Biosynthesis of pyoverdine SXM-1 in Pseudomonas sp. SXM-1

Organism: Pseudomonas sp. SXM-1 (NCBI taxon 2169583)
Biosynthetic class: NRPS, Type I
Locus: CP038001.1, positions 4908251-4974913
Annotation: completeness unknown, quality questionable.

Compounds
pyoverdine SXM-1: C52H75N15O23, 1277.5200 Da; class Linear; moieties D-cOHOrn, succinamic acid, D-Ser, L-Gly, L-Gln, L-Thr, D-Thr, D-AcOhOrn; SMILES O=C1N(O)CCC[C@H]1NC([C@H](NC(CNC([C@@H](NC([C@H](NC([C@@H](NC(CNC([C@@H](CCCN(O)C(C)=O)NC([C@H](NC(C2N3C(C(NC(CCC(O)=O)=O)=CC4=CC(O)=C(O)C=C34)=NCC2)=O)CO)=O)=O)=O)[C@H](O)C)=O)[C@H](O)C)=O)CCC(N)=O)=O)=O)CO)=O

Genes, in cluster order
DCC84_23115 (QBQ12451.1; 445 aa, - strand): ornithine monooxygenase. predicted role: biosynthetic; domains Orn_monoox
DCC84_23120 (QBQ12452.1; 160 aa, - strand): sigma-70 family RNA polymerase sigma factor. predicted role: regulatory
DCC84_23125 (QBQ12453.1; 390 aa, + strand): efflux RND transporter periplasmic adaptor subunit. predicted role: transport
macB (DCC84_23130, QBQ12454.1; 656 aa, + strand): MacB family efflux pump subunit. predicted role: transport
DCC84_23135 (QBQ12455.1; 469 aa, + strand): efflux transporter outer membrane subunit. predicted role: transport
DCC84_23140 (QBQ12456.1; 542 aa, - strand): PvdJ/PvdD/PvdP-like protein. predicted role: biosynthetic; domains PvdP
DCC84_23145 (QBQ12457.1; 449 aa, + strand): membrane dipeptidase
DCC84_23150 (QBQ12458.1; 425 aa, + strand): aminotransferase class V-fold PLP-dependent enzyme. predicted role: biosynthetic, additional; domain order Aminotran_5
DCC84_23155 (QBQ12459.1; 291 aa, + strand): formylglycine-generating enzyme family protein. predicted role: biosynthetic; domains PvdO
DCC84_23160 (QBQ12460.1; 549 aa, + strand): cyclic peptide export ABC transporter. predicted role: transport
DCC84_23165 (QBQ12461.1; 821 aa, + strand): TonB-dependent siderophore receptor. predicted role: transport
DCC84_23170 (QBQ12462.1; 320 aa, - strand): alpha/beta hydrolase. predicted role: biosynthetic, additional
DCC84_23175 (QBQ12463.1; 4109 aa, - strand): amino acid adenylation domain-containing protein. predicted role: biosynthetic; domain order Condensation_LCL - AMP-binding - PCP - Condensation_LCL - AMP-binding - PCP - Epimerization - TIGR01720 - Condensation_DCL - AMP-binding - PCP - Epimerization - TIGR01720
DCC84_23180 (QBQ12464.1; 3686 aa, - strand): amino acid adenylation domain-containing protein. predicted role: biosynthetic; domain order Condensation_LCL - AMP-binding - PCP - Condensation_LCL - AMP-binding - PCP - Epimerization - TIGR01720 - Condensation_DCL - AMP-binding - PCP
DCC84_23185 (QBQ12465.1; 4122 aa, - strand): amino acid adenylation domain-containing protein. predicted role: biosynthetic; domain order Condensation_LCL - AMP-binding - PCP - Epimerization - TIGR01720 - Condensation_DCL - AMP-binding - PCP - Epimerization - TIGR01720 - Condensation_DCL - AMP-binding - PCP
DCC84_23190 (QBQ12466.1; 83 aa, + strand): type II toxin-antitoxin system HicA family toxin
DCC84_23195 (QBQ12467.1; 118 aa, + strand): type II toxin-antitoxin system HicB family antitoxin
DCC84_23200 (QBQ12468.1; 390 aa, - strand): MFS transporter. predicted role: transport
DCC84_23205 (QBQ12469.1; 194 aa, + strand): TetR/AcrR family transcriptional regulator. predicted role: regulatory
DCC84_23210 (32 aa, + strand): helix-turn-helix domain-containing protein
DCC84_23215 (35 aa, - strand): helix-turn-helix domain-containing protein
DCC84_23220 (QBQ12470.1; 502 aa, - strand): DHA2 family efflux MFS transporter permease subunit. predicted role: transport
DCC84_23225 (QBQ12471.1; 376 aa, - strand): HlyD family secretion protein. predicted role: transport
DCC84_23230 (QBQ12472.1; 482 aa, - strand): TolC family protein. predicted role: transport
DCC84_23235 (QBQ12473.1; 247 aa, - strand): AraC family transcriptional regulator. predicted role: regulatory
DCC84_23240 (QBQ12474.1; 266 aa, + strand): SDR family oxidoreductase. predicted role: biosynthetic, additional; domain order PKS_KR
DCC84_23245 (QBQ12475.1; 608 aa, + strand): glycoside hydrolase family 15 protein
DCC84_23250 (QBQ12476.1; 153 aa, + strand): cysteine hydrolase family protein
DCC84_23255 (23 aa, + strand): NAD-dependent DNA ligase
DCC84_23260 (49 aa, + strand): glyoxalase/bleomycin resistance/dioxygenase family protein
DCC84_23265 (QBQ12477.1; 302 aa, + strand): alpha/beta hydrolase. predicted role: biosynthetic, additional; domains PF00561, Abhydrolase_6

References: PMID 33517979
Pathway figure: Amphiregulin induces an ‘inside‐out’ activation of integrin complexes that then lead to the local release of bioactive transforming growth factor (TGF)B
Paper: Immune‐ and non‐immune‐mediated roles of regulatory T‐cells during wound healing. Dietmar M. Zaiss, et al. Immunology. 2019 Jul;157(3):190-197. PMC6600083, F3
Candidate Homo sapiens genes, from OCR of the figure and alias matching: TGFB1, TGFB2, TGFB3, AREG, EGFR, TGFBR1, TGFBR2, TGFBR3, PLCG1, PLCG2

Caption: Amphiregulin induces an ‘inside‐out’ activation of integrin complexes that then lead to the local release of bioactive transforming growth factor (TGF)β. Amphiregulin induces a sustained PLCγ‐mediated signal via the epidermal growth factor receptor (EGFR). Such a sustained PLCγ‐mediated signalling induces an intracellular rearrangement of local actin fibres, and the physical separation of complexed, trans‐membrane integrin‐α and integrin‐β subunits, and thus to their extracellular activation. Such an ‘inside‐out’ activation of integrin‐α V‐containing complexes can induce the local release of bio‐active TGFβ from its latent form, and thus to the local activation of the TGFβ signalling pathway. AREG, Amphiregulin.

++++++++++

Give back the entries above exactly as they are, from their first line through the line that contains "macB (DCC84_23130, QBQ12454.1;", both included, with nothing else.

Biosynthesis of pyoverdine SXM-1 in Pseudomonas sp. SXM-1

Organism: Pseudomonas sp. SXM-1 (NCBI taxon 2169583)
Biosynthetic class: NRPS, Type I
Locus: CP038001.1, positions 4908251-4974913
Annotation: completeness unknown, quality questionable.

Compounds
pyoverdine SXM-1: C52H75N15O23, 1277.5200 Da; class Linear; moieties D-cOHOrn, succinamic acid, D-Ser, L-Gly, L-Gln, L-Thr, D-Thr, D-AcOhOrn; SMILES O=C1N(O)CCC[C@H]1NC([C@H](NC(CNC([C@@H](NC([C@H](NC([C@@H](NC(CNC([C@@H](CCCN(O)C(C)=O)NC([C@H](NC(C2N3C(C(NC(CCC(O)=O)=O)=CC4=CC(O)=C(O)C=C34)=NCC2)=O)CO)=O)=O)=O)[C@H](O)C)=O)[C@H](O)C)=O)CCC(N)=O)=O)=O)CO)=O

Genes, in cluster order
DCC84_23115 (QBQ12451.1; 445 aa, - strand): ornithine monooxygenase. predicted role: biosynthetic; domains Orn_monoox
DCC84_23120 (QBQ12452.1; 160 aa, - strand): sigma-70 family RNA polymerase sigma factor. predicted role: regulatory
DCC84_23125 (QBQ12453.1; 390 aa, + strand): efflux RND transporter periplasmic adaptor subunit. predicted role: transport
macB (DCC84_23130, QBQ12454.1; 656 aa, + strand): MacB family efflux pump subunit. predicted role: transport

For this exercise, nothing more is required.